The task: Lift out each line of the data that holds "retinal".

===== Information provided =====

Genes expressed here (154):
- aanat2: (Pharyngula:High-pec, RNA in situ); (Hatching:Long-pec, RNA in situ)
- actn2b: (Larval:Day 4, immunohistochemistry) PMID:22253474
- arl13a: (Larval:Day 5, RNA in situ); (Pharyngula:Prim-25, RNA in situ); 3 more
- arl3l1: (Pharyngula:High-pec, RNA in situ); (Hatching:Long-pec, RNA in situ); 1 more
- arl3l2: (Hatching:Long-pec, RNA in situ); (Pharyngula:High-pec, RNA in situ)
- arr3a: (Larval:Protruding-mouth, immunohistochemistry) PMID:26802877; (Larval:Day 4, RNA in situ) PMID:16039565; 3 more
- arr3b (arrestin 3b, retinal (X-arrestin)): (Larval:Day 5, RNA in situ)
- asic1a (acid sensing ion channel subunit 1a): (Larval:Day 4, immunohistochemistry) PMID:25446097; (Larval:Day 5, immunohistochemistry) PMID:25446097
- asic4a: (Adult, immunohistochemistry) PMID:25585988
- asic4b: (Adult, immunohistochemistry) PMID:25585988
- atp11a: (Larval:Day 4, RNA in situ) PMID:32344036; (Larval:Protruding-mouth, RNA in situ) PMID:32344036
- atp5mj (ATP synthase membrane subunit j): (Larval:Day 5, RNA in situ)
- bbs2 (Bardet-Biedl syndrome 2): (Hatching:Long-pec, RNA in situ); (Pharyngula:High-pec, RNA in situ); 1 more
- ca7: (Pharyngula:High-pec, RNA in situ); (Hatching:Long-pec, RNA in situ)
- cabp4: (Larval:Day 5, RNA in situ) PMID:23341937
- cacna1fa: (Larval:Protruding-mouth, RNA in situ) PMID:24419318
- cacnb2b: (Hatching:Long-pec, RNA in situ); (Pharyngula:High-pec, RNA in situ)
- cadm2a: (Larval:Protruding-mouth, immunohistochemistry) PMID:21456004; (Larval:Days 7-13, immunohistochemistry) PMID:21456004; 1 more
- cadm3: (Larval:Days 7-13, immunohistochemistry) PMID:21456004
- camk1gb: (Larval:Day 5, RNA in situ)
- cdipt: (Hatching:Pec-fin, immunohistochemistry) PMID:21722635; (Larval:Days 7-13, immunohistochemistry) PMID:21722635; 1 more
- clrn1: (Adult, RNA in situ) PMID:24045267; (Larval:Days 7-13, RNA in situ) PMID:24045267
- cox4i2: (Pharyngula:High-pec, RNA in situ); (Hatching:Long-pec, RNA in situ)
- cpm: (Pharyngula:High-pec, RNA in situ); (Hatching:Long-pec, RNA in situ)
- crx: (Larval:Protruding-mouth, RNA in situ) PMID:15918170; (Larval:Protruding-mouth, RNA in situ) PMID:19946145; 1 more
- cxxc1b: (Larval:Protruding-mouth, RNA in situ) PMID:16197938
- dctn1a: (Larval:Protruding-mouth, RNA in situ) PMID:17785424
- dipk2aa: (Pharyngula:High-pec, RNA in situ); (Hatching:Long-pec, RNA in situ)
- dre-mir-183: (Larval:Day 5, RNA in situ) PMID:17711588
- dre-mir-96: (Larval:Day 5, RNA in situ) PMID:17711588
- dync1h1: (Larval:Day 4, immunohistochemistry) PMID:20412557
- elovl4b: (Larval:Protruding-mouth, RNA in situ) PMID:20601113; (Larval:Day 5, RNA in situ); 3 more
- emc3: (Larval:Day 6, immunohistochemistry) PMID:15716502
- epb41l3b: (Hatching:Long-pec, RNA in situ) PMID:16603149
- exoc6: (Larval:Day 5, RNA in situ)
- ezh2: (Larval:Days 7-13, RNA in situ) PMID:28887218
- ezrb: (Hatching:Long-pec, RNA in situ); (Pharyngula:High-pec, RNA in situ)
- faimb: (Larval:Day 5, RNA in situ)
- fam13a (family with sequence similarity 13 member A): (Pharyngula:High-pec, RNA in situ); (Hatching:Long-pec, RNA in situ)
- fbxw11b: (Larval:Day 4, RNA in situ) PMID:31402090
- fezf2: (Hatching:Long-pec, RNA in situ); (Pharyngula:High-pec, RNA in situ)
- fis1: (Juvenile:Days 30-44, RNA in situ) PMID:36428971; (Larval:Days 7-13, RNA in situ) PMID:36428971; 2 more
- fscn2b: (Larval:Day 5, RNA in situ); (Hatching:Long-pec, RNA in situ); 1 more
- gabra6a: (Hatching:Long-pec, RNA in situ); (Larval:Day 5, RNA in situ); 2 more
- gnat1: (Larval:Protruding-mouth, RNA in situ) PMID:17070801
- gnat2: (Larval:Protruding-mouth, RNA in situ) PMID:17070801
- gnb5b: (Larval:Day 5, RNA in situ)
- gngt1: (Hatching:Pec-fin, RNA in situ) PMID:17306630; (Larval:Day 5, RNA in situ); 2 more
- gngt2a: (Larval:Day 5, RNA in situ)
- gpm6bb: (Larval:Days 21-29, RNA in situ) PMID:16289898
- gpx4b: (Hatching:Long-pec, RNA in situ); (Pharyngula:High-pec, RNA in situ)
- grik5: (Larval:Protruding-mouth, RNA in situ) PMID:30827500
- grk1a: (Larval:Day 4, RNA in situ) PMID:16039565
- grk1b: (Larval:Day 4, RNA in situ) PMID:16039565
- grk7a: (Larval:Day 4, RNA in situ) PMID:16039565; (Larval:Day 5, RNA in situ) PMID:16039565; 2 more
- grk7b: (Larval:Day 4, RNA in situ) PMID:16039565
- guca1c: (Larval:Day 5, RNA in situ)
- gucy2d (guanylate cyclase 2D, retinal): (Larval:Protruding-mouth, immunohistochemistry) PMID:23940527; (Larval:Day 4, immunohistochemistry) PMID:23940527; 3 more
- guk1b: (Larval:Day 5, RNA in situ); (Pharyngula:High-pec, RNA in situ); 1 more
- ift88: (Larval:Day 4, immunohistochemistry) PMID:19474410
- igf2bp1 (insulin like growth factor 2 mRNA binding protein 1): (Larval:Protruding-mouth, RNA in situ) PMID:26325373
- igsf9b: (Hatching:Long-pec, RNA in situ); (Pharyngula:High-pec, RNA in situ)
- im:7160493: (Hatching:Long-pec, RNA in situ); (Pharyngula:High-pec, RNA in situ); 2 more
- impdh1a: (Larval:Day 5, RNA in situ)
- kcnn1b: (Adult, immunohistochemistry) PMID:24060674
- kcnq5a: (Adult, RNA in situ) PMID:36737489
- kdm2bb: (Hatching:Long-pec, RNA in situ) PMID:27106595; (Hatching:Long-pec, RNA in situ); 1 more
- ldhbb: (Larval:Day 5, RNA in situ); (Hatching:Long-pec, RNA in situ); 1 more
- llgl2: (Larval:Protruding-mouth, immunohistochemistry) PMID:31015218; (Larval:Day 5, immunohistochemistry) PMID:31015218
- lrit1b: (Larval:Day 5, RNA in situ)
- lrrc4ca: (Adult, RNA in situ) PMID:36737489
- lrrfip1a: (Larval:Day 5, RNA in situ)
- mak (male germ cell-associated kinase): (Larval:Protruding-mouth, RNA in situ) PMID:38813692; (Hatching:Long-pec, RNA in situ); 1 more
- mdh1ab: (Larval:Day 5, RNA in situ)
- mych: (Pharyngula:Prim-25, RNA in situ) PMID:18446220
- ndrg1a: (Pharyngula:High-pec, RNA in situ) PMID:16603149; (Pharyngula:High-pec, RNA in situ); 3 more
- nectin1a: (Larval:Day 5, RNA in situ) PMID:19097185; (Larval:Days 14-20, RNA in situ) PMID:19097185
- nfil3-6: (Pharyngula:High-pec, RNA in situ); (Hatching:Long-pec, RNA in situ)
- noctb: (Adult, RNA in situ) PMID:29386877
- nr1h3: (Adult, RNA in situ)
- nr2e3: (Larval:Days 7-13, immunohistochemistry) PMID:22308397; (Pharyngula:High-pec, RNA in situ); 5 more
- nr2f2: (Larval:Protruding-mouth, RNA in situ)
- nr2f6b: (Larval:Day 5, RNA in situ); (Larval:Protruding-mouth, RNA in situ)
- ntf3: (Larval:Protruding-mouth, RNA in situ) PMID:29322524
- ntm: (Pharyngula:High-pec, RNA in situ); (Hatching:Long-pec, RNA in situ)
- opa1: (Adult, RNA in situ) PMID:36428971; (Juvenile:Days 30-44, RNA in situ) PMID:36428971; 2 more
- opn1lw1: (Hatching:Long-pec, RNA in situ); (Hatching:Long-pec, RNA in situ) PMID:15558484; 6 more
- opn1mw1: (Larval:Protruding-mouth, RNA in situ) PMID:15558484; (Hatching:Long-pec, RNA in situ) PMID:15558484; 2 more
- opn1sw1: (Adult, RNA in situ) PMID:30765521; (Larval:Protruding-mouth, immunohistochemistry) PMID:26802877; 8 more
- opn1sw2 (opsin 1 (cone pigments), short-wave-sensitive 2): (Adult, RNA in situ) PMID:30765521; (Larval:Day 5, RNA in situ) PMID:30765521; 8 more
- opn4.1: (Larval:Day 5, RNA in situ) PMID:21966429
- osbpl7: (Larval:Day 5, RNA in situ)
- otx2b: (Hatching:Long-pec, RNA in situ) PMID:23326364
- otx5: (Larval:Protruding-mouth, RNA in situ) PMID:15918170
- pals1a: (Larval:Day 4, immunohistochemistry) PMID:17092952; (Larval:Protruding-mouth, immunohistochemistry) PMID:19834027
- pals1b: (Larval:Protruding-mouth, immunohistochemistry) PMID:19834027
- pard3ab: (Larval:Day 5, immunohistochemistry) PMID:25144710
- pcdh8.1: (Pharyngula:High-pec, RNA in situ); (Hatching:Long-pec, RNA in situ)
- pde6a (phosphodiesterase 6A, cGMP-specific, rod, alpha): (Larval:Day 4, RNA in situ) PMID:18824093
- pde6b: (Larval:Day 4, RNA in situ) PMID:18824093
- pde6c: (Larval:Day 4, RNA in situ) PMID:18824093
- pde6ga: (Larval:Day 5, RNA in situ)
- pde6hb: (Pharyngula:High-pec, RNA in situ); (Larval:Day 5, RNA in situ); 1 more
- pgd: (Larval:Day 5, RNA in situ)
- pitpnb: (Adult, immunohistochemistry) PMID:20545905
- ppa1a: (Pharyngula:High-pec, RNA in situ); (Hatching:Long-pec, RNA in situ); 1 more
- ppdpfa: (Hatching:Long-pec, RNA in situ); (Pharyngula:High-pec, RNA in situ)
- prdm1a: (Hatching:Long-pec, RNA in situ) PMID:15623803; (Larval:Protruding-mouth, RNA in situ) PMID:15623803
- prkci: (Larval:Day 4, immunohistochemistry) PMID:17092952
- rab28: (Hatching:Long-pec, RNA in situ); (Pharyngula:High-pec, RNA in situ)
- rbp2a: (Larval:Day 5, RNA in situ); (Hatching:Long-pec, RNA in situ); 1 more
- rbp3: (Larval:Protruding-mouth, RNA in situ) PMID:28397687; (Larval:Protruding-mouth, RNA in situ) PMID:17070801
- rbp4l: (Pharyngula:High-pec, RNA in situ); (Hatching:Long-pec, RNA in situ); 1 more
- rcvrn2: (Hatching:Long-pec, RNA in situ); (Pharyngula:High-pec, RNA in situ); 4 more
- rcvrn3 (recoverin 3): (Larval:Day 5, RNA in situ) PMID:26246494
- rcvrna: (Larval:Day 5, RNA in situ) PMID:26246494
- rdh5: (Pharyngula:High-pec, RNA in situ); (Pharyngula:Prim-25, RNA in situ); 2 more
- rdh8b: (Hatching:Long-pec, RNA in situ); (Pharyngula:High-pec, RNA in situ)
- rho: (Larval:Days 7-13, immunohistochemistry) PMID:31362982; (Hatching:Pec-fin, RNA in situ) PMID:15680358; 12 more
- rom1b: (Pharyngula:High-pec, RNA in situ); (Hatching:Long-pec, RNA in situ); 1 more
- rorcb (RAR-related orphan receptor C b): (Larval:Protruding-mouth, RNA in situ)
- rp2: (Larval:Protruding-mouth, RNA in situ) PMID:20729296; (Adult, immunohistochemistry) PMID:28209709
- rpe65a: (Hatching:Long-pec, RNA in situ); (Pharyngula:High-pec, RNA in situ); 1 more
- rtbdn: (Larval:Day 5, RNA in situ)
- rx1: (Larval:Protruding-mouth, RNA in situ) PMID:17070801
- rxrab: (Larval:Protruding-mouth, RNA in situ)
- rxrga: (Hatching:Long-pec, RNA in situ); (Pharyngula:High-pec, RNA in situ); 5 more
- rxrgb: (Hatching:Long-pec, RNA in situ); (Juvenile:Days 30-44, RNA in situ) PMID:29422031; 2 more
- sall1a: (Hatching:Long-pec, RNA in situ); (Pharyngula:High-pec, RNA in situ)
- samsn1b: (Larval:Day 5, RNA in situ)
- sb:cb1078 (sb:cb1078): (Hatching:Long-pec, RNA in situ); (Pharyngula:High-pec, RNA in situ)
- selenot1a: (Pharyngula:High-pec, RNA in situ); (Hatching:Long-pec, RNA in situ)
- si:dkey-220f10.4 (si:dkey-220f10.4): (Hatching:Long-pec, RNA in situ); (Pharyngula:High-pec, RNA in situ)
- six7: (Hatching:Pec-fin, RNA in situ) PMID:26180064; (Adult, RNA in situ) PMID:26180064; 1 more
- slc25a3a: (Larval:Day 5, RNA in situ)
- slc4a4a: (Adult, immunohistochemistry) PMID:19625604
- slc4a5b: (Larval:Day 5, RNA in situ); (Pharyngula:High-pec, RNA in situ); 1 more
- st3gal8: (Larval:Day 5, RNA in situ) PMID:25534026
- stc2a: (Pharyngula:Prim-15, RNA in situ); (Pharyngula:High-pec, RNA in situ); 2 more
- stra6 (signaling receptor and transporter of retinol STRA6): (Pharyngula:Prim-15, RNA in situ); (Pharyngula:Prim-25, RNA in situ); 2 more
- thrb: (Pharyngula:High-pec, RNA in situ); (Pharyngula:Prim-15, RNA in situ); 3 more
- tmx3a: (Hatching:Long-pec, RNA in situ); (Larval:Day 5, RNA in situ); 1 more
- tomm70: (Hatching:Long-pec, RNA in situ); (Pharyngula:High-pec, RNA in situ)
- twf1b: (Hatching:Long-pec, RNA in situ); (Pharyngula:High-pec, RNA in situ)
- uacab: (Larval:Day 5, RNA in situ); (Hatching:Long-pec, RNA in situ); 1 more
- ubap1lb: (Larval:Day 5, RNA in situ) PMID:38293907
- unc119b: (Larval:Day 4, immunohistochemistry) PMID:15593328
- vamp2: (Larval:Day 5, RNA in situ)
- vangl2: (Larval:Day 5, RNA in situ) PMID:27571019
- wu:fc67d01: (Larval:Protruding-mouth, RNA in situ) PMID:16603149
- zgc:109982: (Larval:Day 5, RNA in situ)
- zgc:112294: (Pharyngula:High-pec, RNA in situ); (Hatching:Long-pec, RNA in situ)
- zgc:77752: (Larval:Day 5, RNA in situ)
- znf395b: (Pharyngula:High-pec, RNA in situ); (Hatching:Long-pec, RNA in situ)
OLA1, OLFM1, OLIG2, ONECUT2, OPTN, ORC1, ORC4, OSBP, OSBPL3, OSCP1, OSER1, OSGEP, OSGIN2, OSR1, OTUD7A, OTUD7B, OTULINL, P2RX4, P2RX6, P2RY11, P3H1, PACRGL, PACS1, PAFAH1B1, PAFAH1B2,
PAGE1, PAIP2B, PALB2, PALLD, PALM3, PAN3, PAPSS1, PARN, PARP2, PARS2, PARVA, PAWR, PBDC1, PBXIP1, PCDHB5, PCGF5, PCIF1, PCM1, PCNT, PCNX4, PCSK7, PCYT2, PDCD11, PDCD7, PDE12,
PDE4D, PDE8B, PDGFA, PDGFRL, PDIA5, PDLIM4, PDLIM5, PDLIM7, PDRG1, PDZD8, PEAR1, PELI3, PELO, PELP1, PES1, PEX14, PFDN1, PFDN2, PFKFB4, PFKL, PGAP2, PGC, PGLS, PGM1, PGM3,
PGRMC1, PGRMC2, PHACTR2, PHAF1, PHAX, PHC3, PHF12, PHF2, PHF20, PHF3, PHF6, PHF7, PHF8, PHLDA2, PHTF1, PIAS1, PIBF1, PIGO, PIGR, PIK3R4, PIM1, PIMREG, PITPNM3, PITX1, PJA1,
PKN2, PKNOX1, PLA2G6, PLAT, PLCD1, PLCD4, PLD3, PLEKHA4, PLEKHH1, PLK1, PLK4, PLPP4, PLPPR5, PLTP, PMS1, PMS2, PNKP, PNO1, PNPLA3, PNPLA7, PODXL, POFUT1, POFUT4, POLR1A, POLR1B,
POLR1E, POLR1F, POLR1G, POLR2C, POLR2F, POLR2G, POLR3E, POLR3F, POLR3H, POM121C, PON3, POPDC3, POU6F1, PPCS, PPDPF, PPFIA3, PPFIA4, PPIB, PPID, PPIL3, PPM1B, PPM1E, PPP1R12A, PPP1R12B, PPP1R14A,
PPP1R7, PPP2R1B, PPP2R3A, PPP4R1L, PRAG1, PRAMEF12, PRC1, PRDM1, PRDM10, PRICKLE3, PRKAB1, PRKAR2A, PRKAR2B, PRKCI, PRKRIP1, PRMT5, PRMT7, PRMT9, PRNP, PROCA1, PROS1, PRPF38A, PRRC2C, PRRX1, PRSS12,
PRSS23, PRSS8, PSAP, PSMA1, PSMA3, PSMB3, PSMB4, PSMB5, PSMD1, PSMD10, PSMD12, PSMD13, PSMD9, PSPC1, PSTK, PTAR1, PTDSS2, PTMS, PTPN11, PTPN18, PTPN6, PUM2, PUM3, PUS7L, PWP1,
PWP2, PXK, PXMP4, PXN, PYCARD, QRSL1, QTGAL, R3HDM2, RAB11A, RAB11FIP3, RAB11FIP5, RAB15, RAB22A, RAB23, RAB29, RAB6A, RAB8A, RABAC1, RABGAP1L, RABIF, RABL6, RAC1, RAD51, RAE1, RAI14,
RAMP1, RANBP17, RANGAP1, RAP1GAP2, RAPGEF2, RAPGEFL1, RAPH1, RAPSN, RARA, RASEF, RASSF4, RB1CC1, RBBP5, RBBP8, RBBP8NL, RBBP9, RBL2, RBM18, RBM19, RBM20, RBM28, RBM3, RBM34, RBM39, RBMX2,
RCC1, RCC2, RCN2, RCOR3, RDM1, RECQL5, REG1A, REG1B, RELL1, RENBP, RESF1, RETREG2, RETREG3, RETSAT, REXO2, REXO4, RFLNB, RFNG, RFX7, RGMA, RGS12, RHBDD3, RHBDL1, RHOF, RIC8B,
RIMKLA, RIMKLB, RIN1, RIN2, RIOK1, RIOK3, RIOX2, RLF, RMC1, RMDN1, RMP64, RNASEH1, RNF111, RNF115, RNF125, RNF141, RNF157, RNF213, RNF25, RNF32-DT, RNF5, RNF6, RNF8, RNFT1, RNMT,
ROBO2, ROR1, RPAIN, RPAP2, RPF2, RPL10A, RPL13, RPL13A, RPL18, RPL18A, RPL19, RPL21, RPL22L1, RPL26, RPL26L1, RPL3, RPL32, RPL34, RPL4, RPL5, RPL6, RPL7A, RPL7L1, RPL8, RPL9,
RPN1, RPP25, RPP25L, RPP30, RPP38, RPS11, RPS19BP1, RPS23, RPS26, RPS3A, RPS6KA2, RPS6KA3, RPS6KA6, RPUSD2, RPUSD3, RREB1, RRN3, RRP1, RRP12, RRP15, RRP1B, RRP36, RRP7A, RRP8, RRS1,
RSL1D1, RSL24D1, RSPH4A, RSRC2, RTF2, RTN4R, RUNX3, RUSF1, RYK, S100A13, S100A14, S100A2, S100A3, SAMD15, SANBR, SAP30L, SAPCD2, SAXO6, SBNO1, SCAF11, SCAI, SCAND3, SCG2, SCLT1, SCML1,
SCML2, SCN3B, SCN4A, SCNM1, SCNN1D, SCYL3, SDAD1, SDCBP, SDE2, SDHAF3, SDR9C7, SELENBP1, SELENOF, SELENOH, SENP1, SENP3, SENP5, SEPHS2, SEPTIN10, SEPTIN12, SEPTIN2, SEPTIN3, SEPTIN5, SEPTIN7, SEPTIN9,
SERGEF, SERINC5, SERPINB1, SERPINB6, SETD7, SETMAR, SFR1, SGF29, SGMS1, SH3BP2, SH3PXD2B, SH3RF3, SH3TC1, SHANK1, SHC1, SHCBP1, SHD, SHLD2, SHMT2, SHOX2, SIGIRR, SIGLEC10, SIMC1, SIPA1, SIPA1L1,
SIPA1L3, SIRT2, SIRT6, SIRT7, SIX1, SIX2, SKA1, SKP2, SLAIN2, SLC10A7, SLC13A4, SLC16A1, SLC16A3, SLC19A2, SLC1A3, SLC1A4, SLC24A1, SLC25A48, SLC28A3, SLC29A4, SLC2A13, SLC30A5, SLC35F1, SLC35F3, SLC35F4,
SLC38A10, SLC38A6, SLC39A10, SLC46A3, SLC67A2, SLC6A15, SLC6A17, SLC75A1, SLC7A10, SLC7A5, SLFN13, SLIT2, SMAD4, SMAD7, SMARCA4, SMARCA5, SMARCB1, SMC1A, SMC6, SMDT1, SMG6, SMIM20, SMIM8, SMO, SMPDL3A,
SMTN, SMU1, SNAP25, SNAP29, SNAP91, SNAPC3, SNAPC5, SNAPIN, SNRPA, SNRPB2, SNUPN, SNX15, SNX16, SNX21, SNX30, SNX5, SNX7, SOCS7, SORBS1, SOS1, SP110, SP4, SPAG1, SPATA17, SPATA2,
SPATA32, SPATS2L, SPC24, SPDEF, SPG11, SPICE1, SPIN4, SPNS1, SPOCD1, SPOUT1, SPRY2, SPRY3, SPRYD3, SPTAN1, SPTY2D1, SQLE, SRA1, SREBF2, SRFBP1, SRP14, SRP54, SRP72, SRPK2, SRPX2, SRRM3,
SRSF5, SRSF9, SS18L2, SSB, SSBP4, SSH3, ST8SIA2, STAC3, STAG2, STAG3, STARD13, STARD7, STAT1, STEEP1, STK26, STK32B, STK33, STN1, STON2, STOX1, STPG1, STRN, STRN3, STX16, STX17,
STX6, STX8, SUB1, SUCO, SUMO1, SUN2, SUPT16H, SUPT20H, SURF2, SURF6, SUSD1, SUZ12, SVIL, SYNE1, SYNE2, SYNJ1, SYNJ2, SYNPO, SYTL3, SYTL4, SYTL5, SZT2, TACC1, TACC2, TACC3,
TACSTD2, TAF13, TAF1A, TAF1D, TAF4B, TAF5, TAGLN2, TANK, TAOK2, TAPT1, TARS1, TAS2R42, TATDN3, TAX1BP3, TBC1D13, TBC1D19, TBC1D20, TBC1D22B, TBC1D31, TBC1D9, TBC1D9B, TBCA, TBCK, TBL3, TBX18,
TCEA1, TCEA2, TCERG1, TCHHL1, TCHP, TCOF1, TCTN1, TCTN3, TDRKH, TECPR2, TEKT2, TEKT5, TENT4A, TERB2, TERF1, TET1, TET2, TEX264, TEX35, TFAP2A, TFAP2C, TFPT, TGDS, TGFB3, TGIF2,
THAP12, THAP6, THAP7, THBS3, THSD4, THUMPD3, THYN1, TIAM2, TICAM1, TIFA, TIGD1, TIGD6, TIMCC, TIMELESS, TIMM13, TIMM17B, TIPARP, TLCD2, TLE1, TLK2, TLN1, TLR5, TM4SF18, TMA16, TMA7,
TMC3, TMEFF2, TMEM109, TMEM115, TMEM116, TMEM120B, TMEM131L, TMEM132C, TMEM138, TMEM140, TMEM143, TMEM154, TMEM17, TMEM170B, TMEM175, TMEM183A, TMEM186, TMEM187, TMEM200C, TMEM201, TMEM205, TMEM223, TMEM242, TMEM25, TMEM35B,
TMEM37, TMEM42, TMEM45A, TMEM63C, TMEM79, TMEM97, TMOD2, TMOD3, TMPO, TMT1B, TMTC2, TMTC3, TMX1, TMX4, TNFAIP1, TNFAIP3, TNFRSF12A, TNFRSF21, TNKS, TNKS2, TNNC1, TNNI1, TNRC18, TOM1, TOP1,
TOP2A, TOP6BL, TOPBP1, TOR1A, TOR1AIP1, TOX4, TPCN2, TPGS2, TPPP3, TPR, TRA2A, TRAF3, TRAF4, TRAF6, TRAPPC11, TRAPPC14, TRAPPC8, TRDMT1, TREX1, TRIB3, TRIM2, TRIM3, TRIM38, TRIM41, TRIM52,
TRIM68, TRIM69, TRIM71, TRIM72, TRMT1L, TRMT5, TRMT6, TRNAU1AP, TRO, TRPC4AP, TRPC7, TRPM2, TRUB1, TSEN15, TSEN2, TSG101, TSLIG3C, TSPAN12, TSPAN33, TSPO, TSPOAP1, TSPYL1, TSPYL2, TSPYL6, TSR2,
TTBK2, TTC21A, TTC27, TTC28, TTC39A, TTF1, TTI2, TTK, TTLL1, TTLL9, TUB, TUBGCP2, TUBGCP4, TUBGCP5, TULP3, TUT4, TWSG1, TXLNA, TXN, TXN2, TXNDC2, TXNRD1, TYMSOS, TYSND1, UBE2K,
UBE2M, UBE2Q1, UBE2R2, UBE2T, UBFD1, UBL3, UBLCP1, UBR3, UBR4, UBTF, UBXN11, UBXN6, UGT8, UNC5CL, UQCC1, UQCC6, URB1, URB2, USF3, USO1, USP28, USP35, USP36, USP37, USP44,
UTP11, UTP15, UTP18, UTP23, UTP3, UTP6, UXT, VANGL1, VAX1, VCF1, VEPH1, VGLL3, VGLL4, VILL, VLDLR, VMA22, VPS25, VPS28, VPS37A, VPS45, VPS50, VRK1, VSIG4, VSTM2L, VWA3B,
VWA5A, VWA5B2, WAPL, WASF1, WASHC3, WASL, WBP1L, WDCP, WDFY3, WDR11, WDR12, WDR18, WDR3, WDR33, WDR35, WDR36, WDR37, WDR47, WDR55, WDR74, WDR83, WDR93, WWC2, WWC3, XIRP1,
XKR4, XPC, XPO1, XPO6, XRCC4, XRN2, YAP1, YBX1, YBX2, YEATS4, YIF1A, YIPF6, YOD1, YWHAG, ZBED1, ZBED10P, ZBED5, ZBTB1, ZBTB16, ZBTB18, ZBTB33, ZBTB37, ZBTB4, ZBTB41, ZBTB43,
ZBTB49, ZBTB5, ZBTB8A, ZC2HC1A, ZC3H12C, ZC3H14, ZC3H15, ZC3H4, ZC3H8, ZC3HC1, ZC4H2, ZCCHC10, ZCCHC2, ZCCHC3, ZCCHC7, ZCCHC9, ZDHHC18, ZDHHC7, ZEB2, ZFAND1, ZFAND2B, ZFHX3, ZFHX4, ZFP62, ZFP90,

=====

Exercise response:
- arr3b (arrestin 3b, retinal (X-arrestin)): (Larval:Day 5, RNA in situ)
- gucy2d (guanylate cyclase 2D, retinal): (Larval:Protruding-mouth, immunohistochemistry) PMID:23940527; (Larval:Day 4, immunohistochemistry) PMID:23940527; 3 more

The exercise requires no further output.